Common Knowledge, Regained
Yannai A. Gonczarowski, Yoram Moses
TL;DR
This paper introduces a new definition of common knowledge that relaxes the simultaneity requirement in dynamic settings with timing frictions, resolving the Halpern--Moses paradox while preserving key implications of CK. It defines CK through time-invariant events tied to locally observed events and derives an Induction Rule, co-occurrence, and reachability tools to prove CK can emerge in finite time even when traditional CK cannot. The authors prove an agreement theorem in this dynamic setting and show that CK under the new definition characterizes equilibrium behavior in coordinated-attack games, unifying seemingly disparate equilibria. The framework extends to applications in dynamic coordination and equilibria analysis, with potential implications for distributed computing, online platforms, and mechanism design, while acknowledging limitations such as probabilistic delivery and suggesting directions for further work on probabilistic CK notions. CK under this approach is thus powerful yet robust to asynchrony, providing a principled foundation for reasoning about shared knowledge and coordinated action in realistic, time-frictioned environments.
Abstract
For common knowledge to arise in dynamic settings, all players must simultaneously come to know it has arisen. Consequently, common knowledge cannot arise in many realistic settings with timing frictions.

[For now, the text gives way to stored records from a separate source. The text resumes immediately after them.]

456. RXN-15162
   an [HPr protein]-Nπ-phospho-L-histidine [cytosol] + aldehydo-D-mannose [extracellular] => aldehydo-D-mannose 6-phosphate [cytosol] + an [HPr]-L-histidine [cytosol]
   Genes: (bin_016_contig46_24766_25185_-) or (bin_016_contig46_24306_24728_-)

457. RXN-15165
   an [HPr protein]-Nπ-phospho-L-histidine [cytosol] + β-D-mannopyranose [extracellular] => β-D-mannopyranose 6-phosphate [cytosol] + an [HPr]-L-histidine [cytosol]
   Genes: (bin_016_contig46_24766_25185_-) or (bin_016_contig46_24306_24728_-)

458. RXN-14815
   α-D-mannopyranose 6-phosphate <=> β-D-mannopyranose 6-phosphate  (cytosol)

459. D-glucosamine transport via PEP:Pyr PTS
   an [HPr protein]-Nπ-phospho-L-histidine [cytosol] + D-glucosamine [extracellular] => D-glucosamine 6-phosphate [cytosol] + an [HPr]-L-histidine [cytosol]
   Genes: (bin_016_contig46_24766_25185_-) or (bin_016_contig46_24306_24728_-)

460. RXN-16424
   a phosphorylated phosphoglucosamine mutase + D-glucosamine 6-phosphate <=> glucosamine 1,6-diphosphate + a phosphoglucosamine mutase  (cytosol)

461. RXN0-7139
   glucosamine 1,6-diphosphate + a phosphoglucosamine mutase <=> α-D-glucosamine 1-phosphate + a phosphorylated phosphoglucosamine mutase  (cytosol)

462. RXN-17354
   phosphoenolpyruvate + a [PTS enzyme I]-L-histidine => pyruvate + a [PTS enzyme I]-Nπ-phospho-L-histidine  (cytosol)

463. RXN0-748
   dGDP + an oxidized NrdH glutaredoxin-like protein + H2O <=> GDP + a reduced NrdH glutaredoxin-like protein  (cytosol)
   Genes: (bin_016_contig35_39942_41438_+) or (bin_016_contig53_69906_70175_-) or (bin_016_contig53_67000_67974_-) or (bin_016_contig53_67995_68684_-) or (bin_016_contig35_42520_42984_+) or (bin_016_contig35_42059_42523_+) or (bin_016_contig53_68704_69612_-) or (bin_016_contig53_69671_69877_-) or (bin_016_contig35_41450_41953_+) or (bin_016_contig35_42999_43949_+)

464. RXN0-722
   UDP + a reduced NrdH glutaredoxin-like protein => dUDP + an oxidized NrdH glutaredoxin-like protein + H2O  (cytosol)
   Genes: (bin_016_contig35_39942_41438_+) or (bin_016_contig53_67000_67974_-) or (bin_016_contig53_69906_70175_-) or (bin_016_contig53_67995_68684_-) or (bin_016_contig35_42520_42984_+) or (bin_016_contig35_42059_42523_+) or (bin_016_contig53_68704_69612_-) or (bin_016_contig53_69671_69877_-) or (bin_016_contig35_41450_41953_+) or (bin_016_contig35_42999_43949_+)

465. RXN0-747
   dADP + an oxidized NrdH glutaredoxin-like protein + H2O <=> ADP + a reduced NrdH glutaredoxin-like protein  (cytosol)
   Genes: (bin_016_contig35_39942_41438_+) or (bin_016_contig53_69906_70175_-) or (bin_016_contig53_67000_67974_-) or (bin_016_contig53_67995_68684_-) or (bin_016_contig35_42520_42984_+) or (bin_016_contig35_42059_42523_+) or (bin_016_contig53_68704_69612_-) or (bin_016_contig53_69671_69877_-) or (bin_016_contig35_41450_41953_+) or (bin_016_contig35_42999_43949_+)

466. RIBONUCLEOSIDE-DIP-REDUCTII-RXN
   dCDP + an oxidized NrdH glutaredoxin-like protein + H2O <=> CDP + a reduced NrdH glutaredoxin-like protein  (cytosol)
   Genes: (bin_016_contig35_39942_41438_+) or (bin_016_contig53_69906_70175_-) or (bin_016_contig53_67000_67974_-) or (bin_016_contig53_67995_68684_-) or (bin_016_contig35_42520_42984_+) or (bin_016_contig35_42059_42523_+) or (bin_016_contig53_68704_69612_-) or (bin_016_contig53_69671_69877_-) or (bin_016_contig35_41450_41953_+) or (bin_016_contig35_42999_43949_+)

467. DNA-DIRECTED-RNA-POLYMERASE-RXN
   a nucleoside triphosphate + a ribonucleic acid => diphosphate + a ribonucleic acid  (cytosol)
   Genes: bin_016_contig22_21863_22072_-

468. RXN1YI0-14
   succinate [extracellular] + a plastoquinone [cytosol] => fumarate [extracellular] + a plastoquinol [cytosol]
   Genes: (bin_016_contig64_50956_51999_+) or (bin_016_contig64_51974_52348_+) or (bin_016_contig35_2133_2465_-) or (bin_016_contig35_46434_47927_+) or (bin_016_contig35_4253_4561_-) or (bin_016_contig35_2754_4256_-)

469. RXN1YI0-24
   fumarate [extracellular] + 2 H+ [extracellular] + 2 e- [cytosol] => succinate [extracellular]

470. MALTODEXGLUCOSID-RXN
   a (1→4)-α-D-glucan + H2O => a (1→4)-α-D-glucan + D-glucopyranose  (cytosol)
   Genes: (bin_016_contig25_26028_26327_-) or (bin_016_contig25_25394_25888_-) or (bin_016_contig25_26366_27085_-)

471. RXN-15509
   a [protein]-L-histidine + 2,3-diphospho-D-glycerate <=> a [protein]-Nπ-phospho-L-histidine + 2/3-phospho-D-glycerate  (cytosol)

472. RXN-15512
   a [protein]-Nπ-phospho-L-histidine + 2/3-phospho-D-glycerate <=> a [protein]-L-histidine + 2,3-diphospho-D-glycerate  (cytosol)

473. RXN-15510
   a [protein]-Nπ-phospho-L-histidine + 2-phospho-D-glycerate <=> a [protein]-L-histidine + 2,3-diphospho-D-glycerate  (cytosol)

474. RXN-15511
   a [protein]-L-histidine + 2,3-diphospho-D-glycerate <=> a [protein]-Nπ-phospho-L-histidine + 3-phospho-D-glycerate  (cytosol)

475. 3.1.11.2-RXN
   a [DNA]-3'-hydroxyl + H2O => a [DNA]-3'-hydroxyl + a 2'-deoxyribonucleoside 5'-monophosphate  (cytosol)
   Genes: bin_016_contig1_78841_79230_+

476. RXN-16997
   a phosphorylated phosphoglucomutase + α-D-glucopyranose 1-phosphate <=> α-D-glucose 1,6-bisphosphate + a phosphoglucomutase  (cytosol)

477. RXN-16998
   α-D-glucose 1,6-bisphosphate + a phosphoglucomutase <=> D-glucopyranose 6-phosphate + a phosphorylated phosphoglucomutase  (cytosol)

This counterintuitive observation of Halpern and Moses (1990) was discussed by Arrow et al. (1987) and Aumann (1989), was called a paradox by Morris (2014), and has evaded satisfactory resolution for four decades. We resolve this paradox by proposing a new definition for common knowledge, which coincides with the traditional one in static settings but is more permissive in dynamic settings. Under our definition, common knowledge can arise without simultaneity, particularly in canonical examples of the Haplern-Moses paradox. We demonstrate its usefulness by deriving for it an agreement theorem à la Aumann (1976), showing it arises in the setting of Geanakoplos and Polemarchakis (1982) with timing frictions added, and applying it to characterize equilibrium behavior in a dynamic coordination game.